In turn, the animals carrying the virus are different in these places. In Chile, this disease is spread by contact with the excrement of long-tailed mouse (Oligoryzomys longicaudatus)What It lives from the south of the Atacama Desert to the ninth region of La Araucanía. The virus does not affect this animal, which reproduces during the warmer seasons, favored by the food available to the species.

Long-tailed mouse of the species O. Longicaudatus. Reference image.

Climate change has led to rising temperatures in Latin America and increased frequency of heat waves over the past decade . Last year, according to data from the Ministry of Health, the “peak” of cases did not occur in February, as is usual, but in April . This change coincides with the prolonged summers that Chile has experienced, according to the study from the University of Bío Bío.

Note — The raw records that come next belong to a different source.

Magnetospirillum_magneticum_AMB-1_SEED_model (yw595/SEED): Biotin biosynthesis
Organism: Paramagnetospirillum magneticum
4 reactions and 4 genes.

1. 6-Carboxyhexanoyl-CoA:L-alanine C-carboxyhexanoyltransferase (rxn02297), EC 2.3.1.47
   L-Alanine + H+ + Pimeloyl-CoA → CoA + CO2 + 8-Amino-7-oxononanoate  (cytosol)
   Genes: peg.2447

2. S-Adenosyl-L-methionine:8-amino-7-oxononanoate aminotransferase (rxn02312), EC 2.6.1.62
   S-Adenosyl-L-methionine + 8-Amino-7-oxononanoate ⇌ 7-8-Diaminononanoate + S-Adenosyl-4-methylthio-2-oxobutanoate  (cytosol)
   Genes: peg.2450

3. 7,8-Diaminononanoate:carbon-dioxide cyclo-ligase (rxn02277), EC 6.3.3.3
   ATP + CO2 + 7-8-Diaminononanoate → ADP + Phosphate + 3 H+ + Dethiobiotin  (cytosol)
   Genes: peg.2449

4. Biotin:CoA ligase (AMP-forming) (rxn00792), EC 6.2.1.11
   PPi + Biotinyl-5-AMP → ATP + H+ + BIOT  (cytosol)
   Genes: peg.2460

Furthermore, in 2019, the year when the highest number of cases was recorded, the then Undersecretary Paula Daza explained that in the affected regions there could be seen “a considerable increase in the number of rodents in the area, probably the product of a change in precipitation behavior that has resulted in greater flowering of Quila a vegetable which constitutes the main food of the mouse.

Next pandemic? The unknown link between the Hanta virus and climate change

According to the Economic Commission for Latin America and the Caribbean (ECLAC) climate change would not only expose Chile and the world to rise of hantavirus. This organization warns that 58% of infectious diseases that have affected humanity show that they have been worsen due to certain climatic risks.

According to ECLAC, it is also important to consider that “the health impacts of climate change worsen to the extent that the population faces social, political and economic circumstances that increase their standard of living. vulnerable situation »

“When there is suspicion and any other illness is ruled out, we must refer patients if they are serious to Chillán Hospital,” Gloria explains. The only hospital in the Ñuble region is more than two hours from the rural post, “But here we cannot take blood samples, because we do not have a laboratory to do it,” explains TENS.

Considering that the majority of people seen in this office are for elderly people residing in the municipalities of Recinto and Pinto, vulnerability rates are high . An increase in hantavirus cases would directly affect this population group, according to studies.

Since the first case recorded in Chile dates back to 1995, the the death of the porter in the town of Coyhaique, The Minsal has launched prevention campaigns both among residents of rural communities and vacationers . Regardless, Gloria believes that we are not yet sufficiently aware of the seriousness of this virus. “It’s only when it happens to someone close to us that we talk about it,” he emphasizes.

Human traces: the unknown link between the hanta virus and climate change

The expansion of cities into rural areas would also have a considerable impact on a possible increase in infections. “As there has been a permanent invasion of humans into rural habitats, the probability of encountering the long-tailed mouse is much higher than in subsequent years” explains epidemiologist U. Chile.

Even if the most affected regions coincide with some of the favorite vacation destinations in Chile According to data from the Ministry of Health, the vast majority of annual cases are residents of rural communities and those who work there.

Source: Hantavirus epidemiological update, May 2023. Ministry of Health.

According to the National Institute of Statistics (INE) HE projects that the rural population will increase by almost 25% by 2035, in the regions of Ñuble, La Araucanía and Los Ríos. Precisely, three of the regions most exposed to hantaviruses.

For Cavada, the fact that infections with this virus will increase in the future due to climate change and the population of the regions, It’s an imminent probability, even if “there is still a lack of scientific information in this regard”. According to the expert, at present, “the only way to avoid this virus is to prevent its contagion”. . According to him, in terms of public health, Chile has made good decisions thanks to information campaigns year after year.